В тот день Синдик был счастлив: он вывел бело-фиолетовый цветок с лепестками,
имевшими струйчатость ириса. Он оценивал его, поворачивал во все стороны
и, наконец, взяв на руки, произнес: «Бог великий художник!» Корнелий Берг
не ответил. Безмятежный старик повторил: «Бог — художник вселенной!»
Корнелий Берг смотрел то на цветок, то на канал, чье тусклое, свинцового
цвета стекло отражало лишь бордюры из зелени, кирпичные стены и белье,
приготовленное для стирки хозяйками. Но Берг — уставший от дорог бродяга
— неясно видел в нем всю свою жизнь.
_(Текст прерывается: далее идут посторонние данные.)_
# UGAUUUC

Organism: Gallus gallus
Source: miEAA, miRBase Seed family mature

microRNAs (1):
gga-miR-29a-5p
SMAD4 (SMAD family member 4)
Homo sapiens, TransmiR v3, literature

Activated microRNAs (13):
- hsa-mir-424: PMID 24636986
- hsa-mir-494: PMID 24859161
- hsa-mir-182: KGN, ChIP; HeLa, ChIP, Luciferase reporter assay; PMID 34287793, 31247272
- hsa-mir-210: LO2, Luciferase reporter assay; PMID 32155285
- hsa-mir-145: PMID 21712382
- hsa-mir-143: PMID 21712382
- hsa-mir-181b-2: PMID 25410655
- hsa-mir-139: human Tenon's fibroblasts;HEK-293T, ChIP, Luciferase reporter assay; PMID 30648255
- hsa-mir-503: PMID 24636986
- hsa-mir-181a-2: PMID 25410655
- hsa-mir-155: PMID 28359146, 27626488, 18794355
- hsa-mir-183: KGN, ChIP; PMID 34287793
- hsa-mir-574: feedback loop; PMID 28042090

Repressed microRNAs (8):
- hsa-mir-376c: PMID 25114173
- hsa-mir-302b: PMID 22988237
- hsa-mir-302a: feedback loop; PMID 22988237
- hsa-mir-450b: PMID 23665678
- hsa-mir-302d: PMID 22988237
- hsa-mir-367: PMID 22988237
- hsa-mir-302c: PMID 22988237
- hsa-mir-450a: PMID 23665678

microRNAs reported both ways (1):
- hsa-mir-96: KGN, ChIP; PMID 24375867, 34287793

Он снова различал черты тех лиц, что
замечал за долгие годы путешествий по грязному Востоку, неряшливому Югу;
скупость, глупость или жестокость, появившиеся в таком прекрасном климате;
пристанища нищих, постыдные болезни, поножовщины перед тавернами; иссохшие
глаза ростовщиков и прекрасные тучные телеса его модели; Фредерика Герритцдохтера,
распростертого на анатомическом столе в медицинской школе Фрибурга. Потом
к нему пришло другое воспоминание:
В Константинополе, где он написал несколько портретов султанов для
посла Объединенных Провинций, у него была возможность полюбоваться садом
тюльпанов, счастьем и гордостью паши, который рассчитался с художником,
чтобы увековечить себя в своем отрывистом совершенстве, цветочным гаремом.
В обрамлении мрамора тюльпаны ярких или нежных расцветок, казалось,
по особенному трепетали и шелестели. Над водоемом пела птица, острые верхушки
кипарисов пронзали бледно-голубое небо.
Но раб, который по приказанию господина принес иностранцу эти диковины,
был одноглаз. На недавно потерянном глазу его скопились мухи.
Корнелий Берг глубоко вздохнул. Потом, сняв очки, произнес:
— Бог — художник вселенной.
И с горечью громко добавил:
— Какая жалость, господин Синдик, что Господь Бог не ограничился пейзажами!